━━━━━ WORKING DATA

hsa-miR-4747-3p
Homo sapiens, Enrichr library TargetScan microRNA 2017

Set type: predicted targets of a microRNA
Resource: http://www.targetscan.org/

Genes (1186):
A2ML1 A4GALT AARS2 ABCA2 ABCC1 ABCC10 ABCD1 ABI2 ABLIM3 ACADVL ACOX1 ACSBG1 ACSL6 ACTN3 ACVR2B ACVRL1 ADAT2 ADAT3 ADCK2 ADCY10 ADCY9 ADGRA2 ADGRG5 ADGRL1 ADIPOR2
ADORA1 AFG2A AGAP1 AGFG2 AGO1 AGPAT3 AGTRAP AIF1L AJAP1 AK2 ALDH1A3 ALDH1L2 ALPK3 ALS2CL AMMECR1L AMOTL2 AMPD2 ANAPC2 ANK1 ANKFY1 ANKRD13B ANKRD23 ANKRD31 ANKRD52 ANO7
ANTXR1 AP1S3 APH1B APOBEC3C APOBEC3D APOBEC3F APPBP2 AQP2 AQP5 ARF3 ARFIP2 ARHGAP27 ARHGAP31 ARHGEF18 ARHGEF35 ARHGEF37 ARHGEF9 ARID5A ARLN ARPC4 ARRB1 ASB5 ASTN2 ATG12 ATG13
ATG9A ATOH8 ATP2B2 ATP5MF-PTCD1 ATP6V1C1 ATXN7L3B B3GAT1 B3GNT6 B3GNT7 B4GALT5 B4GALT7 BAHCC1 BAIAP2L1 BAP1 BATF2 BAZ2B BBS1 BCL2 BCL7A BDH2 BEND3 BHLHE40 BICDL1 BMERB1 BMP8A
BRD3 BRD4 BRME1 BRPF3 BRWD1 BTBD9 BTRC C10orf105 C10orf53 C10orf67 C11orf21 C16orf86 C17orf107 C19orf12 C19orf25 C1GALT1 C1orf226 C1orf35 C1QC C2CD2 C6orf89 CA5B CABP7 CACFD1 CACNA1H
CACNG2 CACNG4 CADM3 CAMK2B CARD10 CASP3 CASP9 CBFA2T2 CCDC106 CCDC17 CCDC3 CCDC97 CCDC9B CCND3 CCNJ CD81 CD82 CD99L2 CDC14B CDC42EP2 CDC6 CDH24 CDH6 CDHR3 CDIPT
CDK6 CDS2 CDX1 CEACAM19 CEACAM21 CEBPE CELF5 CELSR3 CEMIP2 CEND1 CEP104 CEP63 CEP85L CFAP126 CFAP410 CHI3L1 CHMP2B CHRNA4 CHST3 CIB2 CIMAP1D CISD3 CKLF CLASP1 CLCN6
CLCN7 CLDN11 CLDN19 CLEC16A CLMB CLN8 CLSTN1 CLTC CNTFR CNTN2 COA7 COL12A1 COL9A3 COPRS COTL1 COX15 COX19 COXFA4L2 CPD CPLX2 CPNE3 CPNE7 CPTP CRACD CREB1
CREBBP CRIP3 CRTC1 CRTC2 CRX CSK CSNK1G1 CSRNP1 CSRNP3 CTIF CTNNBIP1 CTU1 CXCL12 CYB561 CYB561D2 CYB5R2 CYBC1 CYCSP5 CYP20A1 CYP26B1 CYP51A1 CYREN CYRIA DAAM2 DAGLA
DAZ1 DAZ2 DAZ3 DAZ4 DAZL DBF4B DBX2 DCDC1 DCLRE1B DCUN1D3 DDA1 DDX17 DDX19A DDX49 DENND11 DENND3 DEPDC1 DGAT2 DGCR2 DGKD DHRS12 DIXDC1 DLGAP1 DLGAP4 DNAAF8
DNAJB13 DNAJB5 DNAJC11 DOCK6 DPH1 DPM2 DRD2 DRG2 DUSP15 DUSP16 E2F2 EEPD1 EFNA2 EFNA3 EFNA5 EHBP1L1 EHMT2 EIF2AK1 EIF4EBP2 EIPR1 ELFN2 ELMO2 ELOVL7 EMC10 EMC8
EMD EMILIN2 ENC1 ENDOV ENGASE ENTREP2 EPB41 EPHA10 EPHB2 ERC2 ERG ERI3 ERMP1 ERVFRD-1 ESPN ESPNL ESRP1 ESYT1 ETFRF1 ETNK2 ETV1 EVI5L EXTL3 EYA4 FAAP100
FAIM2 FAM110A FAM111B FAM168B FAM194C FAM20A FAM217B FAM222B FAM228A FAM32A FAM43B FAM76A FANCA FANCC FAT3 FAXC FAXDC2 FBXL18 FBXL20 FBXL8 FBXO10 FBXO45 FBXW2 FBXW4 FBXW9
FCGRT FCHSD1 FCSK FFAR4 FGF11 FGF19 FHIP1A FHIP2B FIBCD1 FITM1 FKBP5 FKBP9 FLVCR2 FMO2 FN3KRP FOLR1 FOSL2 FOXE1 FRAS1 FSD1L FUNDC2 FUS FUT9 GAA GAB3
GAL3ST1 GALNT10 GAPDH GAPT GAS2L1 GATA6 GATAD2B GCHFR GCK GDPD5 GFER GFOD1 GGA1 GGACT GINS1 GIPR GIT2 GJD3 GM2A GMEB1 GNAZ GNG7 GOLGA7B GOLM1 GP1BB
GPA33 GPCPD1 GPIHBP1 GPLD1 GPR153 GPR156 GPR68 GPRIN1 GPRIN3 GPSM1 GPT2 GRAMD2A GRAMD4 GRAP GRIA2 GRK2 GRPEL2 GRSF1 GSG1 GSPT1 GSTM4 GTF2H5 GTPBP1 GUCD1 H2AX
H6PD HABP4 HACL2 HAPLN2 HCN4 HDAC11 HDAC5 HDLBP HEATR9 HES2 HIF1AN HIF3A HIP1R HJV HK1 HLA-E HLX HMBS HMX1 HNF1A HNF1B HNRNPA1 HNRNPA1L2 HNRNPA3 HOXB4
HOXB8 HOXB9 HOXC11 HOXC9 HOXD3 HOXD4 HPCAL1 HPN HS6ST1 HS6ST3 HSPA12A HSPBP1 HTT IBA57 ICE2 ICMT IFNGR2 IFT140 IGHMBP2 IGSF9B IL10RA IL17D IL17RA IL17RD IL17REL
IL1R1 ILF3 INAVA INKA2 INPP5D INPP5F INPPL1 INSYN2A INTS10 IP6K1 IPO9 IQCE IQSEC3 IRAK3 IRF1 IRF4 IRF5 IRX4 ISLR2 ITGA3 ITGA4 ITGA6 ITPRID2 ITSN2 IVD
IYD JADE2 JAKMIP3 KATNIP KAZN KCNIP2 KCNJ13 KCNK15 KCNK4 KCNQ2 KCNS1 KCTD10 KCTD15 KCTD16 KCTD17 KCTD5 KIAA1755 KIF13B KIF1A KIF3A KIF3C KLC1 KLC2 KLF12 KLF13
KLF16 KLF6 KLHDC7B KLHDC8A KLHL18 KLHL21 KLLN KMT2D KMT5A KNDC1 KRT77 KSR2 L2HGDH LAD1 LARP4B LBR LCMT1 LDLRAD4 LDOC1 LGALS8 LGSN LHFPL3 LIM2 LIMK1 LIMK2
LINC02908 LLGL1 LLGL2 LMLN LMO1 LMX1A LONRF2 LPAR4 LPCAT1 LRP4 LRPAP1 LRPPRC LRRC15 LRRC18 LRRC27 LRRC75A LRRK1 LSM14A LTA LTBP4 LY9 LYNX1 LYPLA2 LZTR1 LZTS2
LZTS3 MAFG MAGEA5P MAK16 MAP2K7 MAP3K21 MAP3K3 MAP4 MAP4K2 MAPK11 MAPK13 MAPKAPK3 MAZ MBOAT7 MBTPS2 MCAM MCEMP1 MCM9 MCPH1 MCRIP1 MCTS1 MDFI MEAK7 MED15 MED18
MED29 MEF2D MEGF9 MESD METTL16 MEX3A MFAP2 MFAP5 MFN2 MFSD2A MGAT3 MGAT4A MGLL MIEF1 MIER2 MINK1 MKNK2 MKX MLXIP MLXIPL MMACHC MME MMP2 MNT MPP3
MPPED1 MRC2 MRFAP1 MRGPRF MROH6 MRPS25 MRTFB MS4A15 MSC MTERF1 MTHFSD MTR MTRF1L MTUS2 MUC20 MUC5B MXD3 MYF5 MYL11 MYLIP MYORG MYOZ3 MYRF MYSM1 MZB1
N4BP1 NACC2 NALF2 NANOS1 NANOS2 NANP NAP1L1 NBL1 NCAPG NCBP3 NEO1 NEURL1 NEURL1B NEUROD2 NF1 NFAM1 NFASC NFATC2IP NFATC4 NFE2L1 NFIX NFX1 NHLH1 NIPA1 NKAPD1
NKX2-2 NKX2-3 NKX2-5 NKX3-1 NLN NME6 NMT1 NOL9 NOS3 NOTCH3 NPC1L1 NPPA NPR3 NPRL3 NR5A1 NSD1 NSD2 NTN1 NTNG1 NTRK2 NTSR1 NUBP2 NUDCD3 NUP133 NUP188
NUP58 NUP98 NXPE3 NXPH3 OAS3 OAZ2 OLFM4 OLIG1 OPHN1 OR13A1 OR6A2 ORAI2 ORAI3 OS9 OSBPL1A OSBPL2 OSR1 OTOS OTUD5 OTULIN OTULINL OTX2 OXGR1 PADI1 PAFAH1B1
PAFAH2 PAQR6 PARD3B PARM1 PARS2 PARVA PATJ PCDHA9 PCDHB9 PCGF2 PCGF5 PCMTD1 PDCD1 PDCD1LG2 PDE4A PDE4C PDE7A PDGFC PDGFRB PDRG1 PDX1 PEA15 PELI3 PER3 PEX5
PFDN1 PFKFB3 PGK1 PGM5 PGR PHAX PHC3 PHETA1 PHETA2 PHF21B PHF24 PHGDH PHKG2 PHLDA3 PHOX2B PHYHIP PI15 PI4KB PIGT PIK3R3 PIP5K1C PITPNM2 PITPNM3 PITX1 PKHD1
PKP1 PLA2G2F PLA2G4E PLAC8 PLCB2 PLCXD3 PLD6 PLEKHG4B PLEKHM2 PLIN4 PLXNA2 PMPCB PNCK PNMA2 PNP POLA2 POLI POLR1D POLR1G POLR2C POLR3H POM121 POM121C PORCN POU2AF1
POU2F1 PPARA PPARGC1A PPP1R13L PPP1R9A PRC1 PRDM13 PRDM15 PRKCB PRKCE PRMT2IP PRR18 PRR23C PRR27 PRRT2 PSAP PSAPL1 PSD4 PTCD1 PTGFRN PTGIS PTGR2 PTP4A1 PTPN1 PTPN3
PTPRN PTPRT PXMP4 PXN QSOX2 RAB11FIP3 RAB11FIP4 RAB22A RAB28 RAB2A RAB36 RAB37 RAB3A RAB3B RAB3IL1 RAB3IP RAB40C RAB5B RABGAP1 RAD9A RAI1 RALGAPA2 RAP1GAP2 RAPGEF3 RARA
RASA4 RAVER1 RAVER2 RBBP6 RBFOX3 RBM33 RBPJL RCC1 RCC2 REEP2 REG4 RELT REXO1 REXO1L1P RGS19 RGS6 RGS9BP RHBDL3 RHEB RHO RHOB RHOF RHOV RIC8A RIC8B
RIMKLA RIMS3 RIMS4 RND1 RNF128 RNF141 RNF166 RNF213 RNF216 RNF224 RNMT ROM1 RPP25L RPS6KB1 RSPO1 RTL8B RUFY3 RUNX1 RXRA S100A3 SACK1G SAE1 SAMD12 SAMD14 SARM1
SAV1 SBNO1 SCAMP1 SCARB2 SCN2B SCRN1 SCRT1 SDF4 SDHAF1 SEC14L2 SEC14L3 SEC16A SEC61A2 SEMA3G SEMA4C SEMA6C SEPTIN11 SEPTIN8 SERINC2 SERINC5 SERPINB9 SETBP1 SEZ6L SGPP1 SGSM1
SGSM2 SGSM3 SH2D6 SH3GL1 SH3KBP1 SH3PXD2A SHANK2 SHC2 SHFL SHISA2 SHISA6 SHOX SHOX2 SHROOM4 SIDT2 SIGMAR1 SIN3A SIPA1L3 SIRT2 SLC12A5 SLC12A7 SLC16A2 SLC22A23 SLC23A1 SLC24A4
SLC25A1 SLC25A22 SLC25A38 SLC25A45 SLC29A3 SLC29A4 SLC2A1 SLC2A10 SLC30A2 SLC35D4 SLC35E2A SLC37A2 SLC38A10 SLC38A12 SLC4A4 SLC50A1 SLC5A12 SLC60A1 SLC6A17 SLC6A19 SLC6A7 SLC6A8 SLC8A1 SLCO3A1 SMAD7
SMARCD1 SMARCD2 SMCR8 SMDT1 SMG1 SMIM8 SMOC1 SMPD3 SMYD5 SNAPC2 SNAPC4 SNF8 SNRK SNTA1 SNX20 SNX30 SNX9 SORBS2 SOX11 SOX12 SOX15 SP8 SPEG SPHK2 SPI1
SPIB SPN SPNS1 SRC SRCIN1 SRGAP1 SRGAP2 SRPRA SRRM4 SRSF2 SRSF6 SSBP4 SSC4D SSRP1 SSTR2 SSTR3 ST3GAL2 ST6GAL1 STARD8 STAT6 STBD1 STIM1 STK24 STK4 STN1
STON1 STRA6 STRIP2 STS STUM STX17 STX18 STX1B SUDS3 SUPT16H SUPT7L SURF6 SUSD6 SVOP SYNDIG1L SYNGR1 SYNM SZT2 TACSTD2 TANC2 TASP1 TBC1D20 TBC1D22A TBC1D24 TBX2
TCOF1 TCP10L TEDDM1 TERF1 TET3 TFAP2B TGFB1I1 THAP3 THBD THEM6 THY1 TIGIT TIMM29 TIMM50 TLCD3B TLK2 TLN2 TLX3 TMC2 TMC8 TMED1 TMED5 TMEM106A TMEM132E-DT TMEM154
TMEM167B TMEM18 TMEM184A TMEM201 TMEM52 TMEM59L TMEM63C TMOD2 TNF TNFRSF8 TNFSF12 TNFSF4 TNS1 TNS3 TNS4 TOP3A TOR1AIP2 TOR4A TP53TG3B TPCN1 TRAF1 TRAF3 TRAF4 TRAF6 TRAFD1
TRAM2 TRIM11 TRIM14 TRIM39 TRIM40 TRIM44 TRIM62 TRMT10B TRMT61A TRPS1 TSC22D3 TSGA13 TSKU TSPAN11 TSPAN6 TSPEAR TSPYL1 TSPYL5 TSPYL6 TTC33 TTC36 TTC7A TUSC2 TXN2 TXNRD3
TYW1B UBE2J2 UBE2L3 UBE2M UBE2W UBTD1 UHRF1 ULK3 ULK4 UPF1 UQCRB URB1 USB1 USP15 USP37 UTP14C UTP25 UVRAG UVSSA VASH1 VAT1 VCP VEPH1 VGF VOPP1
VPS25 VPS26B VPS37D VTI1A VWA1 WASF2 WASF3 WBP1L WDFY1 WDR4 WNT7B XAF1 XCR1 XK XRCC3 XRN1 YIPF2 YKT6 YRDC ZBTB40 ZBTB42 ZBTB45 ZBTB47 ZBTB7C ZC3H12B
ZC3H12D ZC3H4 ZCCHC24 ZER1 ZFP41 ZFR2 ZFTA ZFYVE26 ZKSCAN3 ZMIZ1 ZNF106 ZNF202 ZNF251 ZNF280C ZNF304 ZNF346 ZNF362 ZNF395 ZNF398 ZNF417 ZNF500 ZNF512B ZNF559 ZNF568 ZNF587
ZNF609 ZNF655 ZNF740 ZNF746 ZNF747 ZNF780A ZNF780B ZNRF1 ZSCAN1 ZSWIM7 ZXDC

━━━━━━━━━━

• [YOUR TASK]: Above are the records; from them, give again exactly the lines from the one containing "DAZ1 DAZ2 DAZ3" to the one containing "DNAJB13 DNAJB5 DNAJC11", both lines included, and nothing more.

• [TASK SOLUTION]:
DAZ1 DAZ2 DAZ3 DAZ4 DAZL DBF4B DBX2 DCDC1 DCLRE1B DCUN1D3 DDA1 DDX17 DDX19A DDX49 DENND11 DENND3 DEPDC1 DGAT2 DGCR2 DGKD DHRS12 DIXDC1 DLGAP1 DLGAP4 DNAAF8
DNAJB13 DNAJB5 DNAJC11 DOCK6 DPH1 DPM2 DRD2 DRG2 DUSP15 DUSP16 E2F2 EEPD1 EFNA2 EFNA3 EFNA5 EHBP1L1 EHMT2 EIF2AK1 EIF4EBP2 EIPR1 ELFN2 ELMO2 ELOVL7 EMC10 EMC8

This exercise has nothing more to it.